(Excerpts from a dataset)
◇ ◇ ◇ ◇ ◇ ◇ ◇

Organism: Populus trichocarpa
Source: MapMan bin assignment (PLAZA 5.0)

Genes assigned to this bin (2):
- LOC7465955 (ubiquitin carboxyl-terminal hydrolase 23)
- LOC7493399 (ubiquitin carboxyl-terminal hydrolase 23)

MapMan bin: Protein homeostasis > ubiquitin-proteasome system > ubiquitin-fold protein deconjugation > ubiquitin deconjugation > UBP deubiquitinase activities > deubiquitinase (UBP23)
Identifier: 19.2.3.1.1.8
Parent terms: is a Protein homeostasis > ubiquitin-proteasome system > ubiquitin-fold protein deconjugation > ubiquitin deconjugation > UBP deubiquitinase activities
Pyruvate metabolism - Vagococcus coleopterorum
KEGG pathway vah00620
Organism: Vagococcus coleopterorum (Prokaryotes > Bacteria > Bacilli > Vagococcus)
Class: Metabolism > Carbohydrate metabolism

Pyruvate oxidation, pyruvate => acetyl-CoA (module M00307, complete in this genome):
(1) Pyruvate + Thiamin diphosphate => 2-(alpha-Hydroxyethyl)thiamine diphosphate. Pyruvate + Thiamin diphosphate <=> 2-(alpha-Hydroxyethyl)thiamine diphosphate + CO2 (R00014, EC 1.2.4.1). Catalysed by pyruvate dehydrogenase E1 component subunit alpha: pdhA (G7081_07480); pyruvate dehydrogenase E1 component subunit beta: G7081_07475.
(2) 2-(alpha-Hydroxyethyl)thiamine diphosphate + Enzyme N6-(lipoyl)lysine <=> [Dihydrolipoyllysine-residue acetyltransferase] S-acetyldihydrolipoyllysine + Thiamin diphosphate (R03270, EC 1.2.4.1). Catalysed by pyruvate dehydrogenase E1 component subunit alpha: pdhA; pyruvate dehydrogenase E1 component subunit beta: G7081_07475.
(3) [Dihydrolipoyllysine-residue acetyltransferase] S-acetyldihydrolipoyllysine <=> Acetyl-CoA + Enzyme N6-(dihydrolipoyl)lysine. Acetyl-CoA + Enzyme N6-(dihydrolipoyl)lysine <=> CoA + [Dihydrolipoyllysine-residue acetyltransferase] S-acetyldihydrolipoyllysine (R02569, EC 2.3.1.12). Catalysed by pyruvate dehydrogenase E2 component (dihydrolipoyllysine-residue acetyltransferase): G7081_07470.
Alternative to steps 1-3: Pyruvate => Acetyl-CoA. Pyruvate + CoA + NAD+ <=> Acetyl-CoA + CO2 + NADH + H+ (R00209, EC 1.2.1.104). Catalysed by pyruvate dehydrogenase E1 component subunit alpha: pdhA; pyruvate dehydrogenase E1 component subunit beta: G7081_07475; dihydrolipoyl dehydrogenase: lpdA (G7081_07465); pyruvate dehydrogenase E2 component (dihydrolipoyllysine-residue acetyltransferase): G7081_07470. Alternatively: 2 Reduced ferredoxin + Acetyl-CoA + CO2 + 2 H+ <=> 2 Oxidized ferredoxin + Pyruvate + CoA (R01196, EC 1.2.7.1). Catalysed by pyruvate-ferredoxin/flavodoxin oxidoreductase: nifJ (G7081_04545). Alternatively: Pyruvate + CoA + Oxidized flavodoxin <=> Acetyl-CoA + CO2 + Reduced flavodoxin (R10866, EC 1.2.8.1). Catalysed by pyruvate-ferredoxin/flavodoxin oxidoreductase: nifJ.
(4) Enzyme N6-(dihydrolipoyl)lysine <=> Enzyme N6-(lipoyl)lysine. Enzyme N6-(dihydrolipoyl)lysine + NAD+ <=> Enzyme N6-(lipoyl)lysine + NADH + H+ (R07618, EC 1.8.1.4). Catalysed by dihydrolipoyl dehydrogenase: lpdA.

Phosphate acetyltransferase-acetate kinase pathway, acetyl-CoA => acetate (module M00579, complete in this genome):
(1) Acetyl-CoA <=> Acetyl phosphate. Acetyl-CoA + Orthophosphate <=> CoA + Acetyl phosphate (R00230, EC 2.3.1.8). Catalysed by phosphate acetyltransferase: pta (G7081_02470).
(2) Acetyl phosphate <=> Acetate. ATP + Acetate <=> ADP + Acetyl phosphate (R00315, EC 2.7.2.1). Catalysed by acetate kinase: G7081_02925.

Further reactions:
Pyruvate <=> Phosphoenolpyruvate. ATP + Pyruvate + Orthophosphate <=> AMP + Phosphoenolpyruvate + Diphosphate (R00206, EC 2.7.9.1). Catalysed by pyruvate, orthophosphate dikinase: ppdK (G7081_01565).
Phosphoenolpyruvate => Pyruvate. ATP + Pyruvate <=> ADP + Phosphoenolpyruvate (R00200, EC 2.7.1.40). Catalysed by pyruvate kinase: pyk (G7081_05500).
Acetyl-CoA + Formate <=> Pyruvate. Acetyl-CoA + Formate <=> CoA + Pyruvate (R00212, EC 2.3.1.54). Catalysed by formate C-acetyltransferase: pflB (G7081_05920).
Acetyl-CoA => Acetoacetyl-CoA. 2 Acetyl-CoA <=> CoA + Acetoacetyl-CoA (R00238, EC 2.3.1.9). Catalysed by acetyl-CoA C-acetyltransferase: G7081_00910.
(S)-Malate <=> Pyruvate. (S)-Malate + NAD+ <=> Pyruvate + CO2 + NADH + H+ (R00214, EC 1.1.1.38). Catalysed by malate dehydrogenase (oxaloacetate-decarboxylating): G7081_02240.
Phosphoenolpyruvate => Pyruvate. Nucleoside triphosphate + Pyruvate <=> NDP + Phosphoenolpyruvate (R02320, EC 2.7.1.40). Catalysed by pyruvate kinase: pyk.
(S)-Malate <=> Fumarate. (S)-Malate <=> Fumarate + H2O (R01082, EC 4.2.1.2). Catalysed by fumarate hydratase, class II: G7081_03280.
(S)-Lactate <=> Pyruvate. (S)-Lactate + NAD+ <=> Pyruvate + NADH + H+ (R00703, EC 1.1.1.27). Catalysed by L-lactate dehydrogenase: G7081_01590.
Acetaldehyde <=> Acetyl-CoA. Acetaldehyde + CoA + NAD+ <=> Acetyl-CoA + NADH + H+ (R00228, EC 1.2.1.10). Catalysed by acetaldehyde dehydrogenase / alcohol dehydrogenase: adhE (G7081_01665).
Acetaldehyde <=> Acetate. Acetaldehyde + NAD+ + H2O <=> Acetate + NADH + H+ (R00710, EC 1.2.1.3). Catalysed by aldehyde dehydrogenase (NAD+): G7081_02965.
Ethanol <=> Acetaldehyde. Ethanol + NAD+ <=> Acetaldehyde + NADH + H+ (R00754, EC 1.1.1.1). Catalysed by acetaldehyde dehydrogenase / alcohol dehydrogenase: adhE; alcohol dehydrogenase, propanol-preferring: adhP (G7081_05300).
(R)-S-Lactoylglutathione => (R)-Lactate. (R)-S-Lactoylglutathione + H2O <=> Glutathione + (R)-Lactate (R01736, EC 3.1.2.6). Catalysed by hydroxyacylglutathione hydrolase: G7081_04130.
(R)-S-Lactoylglutathione <=> Methylglyoxal. (R)-S-Lactoylglutathione <=> Glutathione + Methylglyoxal (R02530, EC 4.4.1.5). Catalysed by lactoylglutathione lyase: G7081_04070.

Compounds on the map:
Pyruvate; Acetyl-CoA; Acetate; Oxaloacetate; Succinate; Formate; Thiamin diphosphate; Phosphoenolpyruvate; Malonyl-CoA; Acetaldehyde; Fumarate; (S)-Malate; (S)-Lactate; Acetyl phosphate; (R)-Lactate; Acetoacetyl-CoA; (S)-Lactaldehyde; Ethanol; Methylglyoxal; (R)-Lactaldehyde; (R)-2-Hydroxybutane-1,2,4-tricarboxylate; (R)-2-Ethylmalate; alpha-Isopropylmalate; Acetylenedicarboxylate; (R)-S-Lactoylglutathione; 2-Hydroxyethylenedicarboxylate; 2-(alpha-Hydroxyethyl)thiamine diphosphate; Acetyl adenylate; 2-Propylmalate; Enzyme N6-(lipoyl)lysine; Enzyme N6-(dihydrolipoyl)lysine; [Dihydrolipoyllysine-residue acetyltransferase] S-acetyldihydrolipoyllysine

Modules complete in this genome:
Phosphate acetyltransferase-acetate kinase pathway, acetyl-CoA => acetate (M00579)
Pyruvate oxidation, pyruvate => acetyl-CoA (M00307)

Related pathways:
Glycolysis / Gluconeogenesis; Citrate cycle (TCA cycle); Alanine, aspartate and glutamate metabolism; Glycine, serine and threonine metabolism; Lysine biosynthesis; Glyoxylate and dicarboxylate metabolism; Propanoate metabolism; Butanoate metabolism; Nicotinate and nicotinamide metabolism
Choline degradation in Clostridium paraputrificum

Class: Amine and polyamine metabolism. Proteins placed by automatic annotation (unreviewed entries).

Member: choline trimethylamine-lyase (EC 4.3.99.4). Genes: cutC (CP373A1_12760, A0A174EQ58)
  choline = trimethylamine + acetaldehyde [RHEA:35095]
Member. Genes: cutD (CP373A1_12755, A0A174EKA1)
  glycyl-[protein] + reduced [flavodoxin] + S-adenosyl-L-methionine = glycin-2-yl radical-[protein] + semiquinone [flavodoxin] + 5'-deoxyadenosine + L-methionine + H(+) [RHEA:61976]
# Vitamin digestion and absorption - Pterocles gutturalis (yellow-throated sandgrouse)
KEGG pathway pguu04977
Organism: Pterocles gutturalis (yellow-throated sandgrouse) (Eukaryotes > Animals > Birds > other Neoaves)
Class: Organismal Systems > Digestive system

Interactions and regulation (reference wiring, genes placed by orthology):
  CUBN binds AMN.
  Cyanocobalamin/Methylcobalamin/Cobamide coenzyme binds CUBN.
  Cyanocobalamin/Methylcobalamin/Cobamide coenzyme binds MMACHC.
  Retinol binds RBP2.

Genes:
  CUBN (104461175): cubilin [K14616]
  AMN (104461960): protein amnionless [K18259]
  ABCD4 (104463153): ATP-binding cassette sub-family D member 4 [K05678; EC 7.6.2.8]
  MMACHC (104464091): methylmalonic aciduria and homocystinuria type C protein [K14618; EC 1.16.1.6, 2.5.1.151]
  ABCC1 (104467632): multidrug resistance-associated protein 1 [K05665; EC 7.6.2.3]
  SLC19A3 (104457702): thiamine transporter 2 [K14610]
  SLC19A2 (104467815): thiamine transporter 1 [K14610]
  104464699: LOW QUALITY PROTEIN: solute carrier family 52, riboflavin transporter, member 3-like [K14620]
  BTD (104467522): biotinidase [K01435; EC 3.5.1.12]
  104469197: solute carrier family 23 member 1-like [K14611]
  104464745: glutamate carboxypeptidase 2-like [K14592; EC 3.4.17.21]
  SLC46A1 (104464209): LOW QUALITY PROTEIN: proton-coupled folate transporter [K14613]
  SCARB1 (104462558): scavenger receptor class B member 1 [K13885]
  104460330: inactive pancreatic lipase-related protein 1-like [K14073; EC 3.1.1.3]
  RBP2 (104463938): retinol-binding protein 2 [K14622]
  APOB (104471276): apolipoprotein B-100 [K14462]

◇ ◇ ◇ ◇ ◇ ◇ ◇

■ **Exercise aim**
Could you output, exactly and with nothing else, the lines from the start of the records through the line containing "(3) [Dihydrolipoyllysine-residue acetyltransferase]"?

■ **Response**
Organism: Populus trichocarpa
Source: MapMan bin assignment (PLAZA 5.0)

Genes assigned to this bin (2):
- LOC7465955 (ubiquitin carboxyl-terminal hydrolase 23)
- LOC7493399 (ubiquitin carboxyl-terminal hydrolase 23)

MapMan bin: Protein homeostasis > ubiquitin-proteasome system > ubiquitin-fold protein deconjugation > ubiquitin deconjugation > UBP deubiquitinase activities > deubiquitinase (UBP23)
Identifier: 19.2.3.1.1.8
Parent terms: is a Protein homeostasis > ubiquitin-proteasome system > ubiquitin-fold protein deconjugation > ubiquitin deconjugation > UBP deubiquitinase activities
Pyruvate metabolism - Vagococcus coleopterorum
KEGG pathway vah00620
Organism: Vagococcus coleopterorum (Prokaryotes > Bacteria > Bacilli > Vagococcus)
Class: Metabolism > Carbohydrate metabolism

Pyruvate oxidation, pyruvate => acetyl-CoA (module M00307, complete in this genome):
(1) Pyruvate + Thiamin diphosphate => 2-(alpha-Hydroxyethyl)thiamine diphosphate. Pyruvate + Thiamin diphosphate <=> 2-(alpha-Hydroxyethyl)thiamine diphosphate + CO2 (R00014, EC 1.2.4.1). Catalysed by pyruvate dehydrogenase E1 component subunit alpha: pdhA (G7081_07480); pyruvate dehydrogenase E1 component subunit beta: G7081_07475.
(2) 2-(alpha-Hydroxyethyl)thiamine diphosphate + Enzyme N6-(lipoyl)lysine <=> [Dihydrolipoyllysine-residue acetyltransferase] S-acetyldihydrolipoyllysine + Thiamin diphosphate (R03270, EC 1.2.4.1). Catalysed by pyruvate dehydrogenase E1 component subunit alpha: pdhA; pyruvate dehydrogenase E1 component subunit beta: G7081_07475.
(3) [Dihydrolipoyllysine-residue acetyltransferase] S-acetyldihydrolipoyllysine <=> Acetyl-CoA + Enzyme N6-(dihydrolipoyl)lysine. Acetyl-CoA + Enzyme N6-(dihydrolipoyl)lysine <=> CoA + [Dihydrolipoyllysine-residue acetyltransferase] S-acetyldihydrolipoyllysine (R02569, EC 2.3.1.12). Catalysed by pyruvate dehydrogenase E2 component (dihydrolipoyllysine-residue acetyltransferase): G7081_07470.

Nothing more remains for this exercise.